In the entries that follow, how many lines hold the string "Homo"? Give only that number.

◆ **Provided data**:
☆ ☆ ☆ ☆
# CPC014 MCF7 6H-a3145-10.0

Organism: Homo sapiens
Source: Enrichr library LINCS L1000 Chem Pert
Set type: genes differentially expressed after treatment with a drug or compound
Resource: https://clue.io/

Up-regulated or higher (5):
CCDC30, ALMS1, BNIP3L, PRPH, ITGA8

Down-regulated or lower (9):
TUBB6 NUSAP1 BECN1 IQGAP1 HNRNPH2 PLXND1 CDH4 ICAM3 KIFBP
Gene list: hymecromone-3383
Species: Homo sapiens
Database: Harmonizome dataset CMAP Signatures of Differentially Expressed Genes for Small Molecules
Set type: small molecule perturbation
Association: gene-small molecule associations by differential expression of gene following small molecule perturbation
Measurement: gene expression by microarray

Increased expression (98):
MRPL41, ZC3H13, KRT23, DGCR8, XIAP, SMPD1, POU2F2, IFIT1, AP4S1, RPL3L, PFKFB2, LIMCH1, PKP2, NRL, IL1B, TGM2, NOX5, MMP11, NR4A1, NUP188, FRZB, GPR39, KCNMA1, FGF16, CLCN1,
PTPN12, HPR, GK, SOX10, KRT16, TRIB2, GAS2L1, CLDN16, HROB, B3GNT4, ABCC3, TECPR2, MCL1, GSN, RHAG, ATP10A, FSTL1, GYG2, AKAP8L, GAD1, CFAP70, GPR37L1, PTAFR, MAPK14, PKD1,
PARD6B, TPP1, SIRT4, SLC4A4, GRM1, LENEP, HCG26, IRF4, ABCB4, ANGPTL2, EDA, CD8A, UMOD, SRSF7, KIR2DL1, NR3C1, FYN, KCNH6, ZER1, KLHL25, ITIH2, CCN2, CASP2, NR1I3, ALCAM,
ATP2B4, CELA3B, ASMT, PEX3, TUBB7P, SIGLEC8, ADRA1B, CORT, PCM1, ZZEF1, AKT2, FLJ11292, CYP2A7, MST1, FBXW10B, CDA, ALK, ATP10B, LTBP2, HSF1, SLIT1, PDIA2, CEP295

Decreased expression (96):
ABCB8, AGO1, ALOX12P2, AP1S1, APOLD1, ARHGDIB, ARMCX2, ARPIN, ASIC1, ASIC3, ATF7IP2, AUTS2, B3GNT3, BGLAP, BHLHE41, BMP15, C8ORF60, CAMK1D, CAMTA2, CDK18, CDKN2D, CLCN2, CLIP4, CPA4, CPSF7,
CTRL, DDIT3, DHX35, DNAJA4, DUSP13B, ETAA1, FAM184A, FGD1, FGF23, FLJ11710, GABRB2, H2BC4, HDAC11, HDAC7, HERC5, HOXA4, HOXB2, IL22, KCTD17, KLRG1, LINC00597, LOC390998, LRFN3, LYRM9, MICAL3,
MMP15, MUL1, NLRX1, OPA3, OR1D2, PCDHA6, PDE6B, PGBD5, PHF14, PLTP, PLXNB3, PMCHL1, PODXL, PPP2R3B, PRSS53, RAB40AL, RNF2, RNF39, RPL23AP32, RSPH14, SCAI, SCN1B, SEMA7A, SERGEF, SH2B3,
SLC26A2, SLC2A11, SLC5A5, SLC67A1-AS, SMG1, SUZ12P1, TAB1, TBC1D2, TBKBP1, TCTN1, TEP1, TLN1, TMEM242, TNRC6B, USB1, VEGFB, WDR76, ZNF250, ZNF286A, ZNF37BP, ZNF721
☆ ☆ ☆ ☆
◆ **Solution to this problem**:
2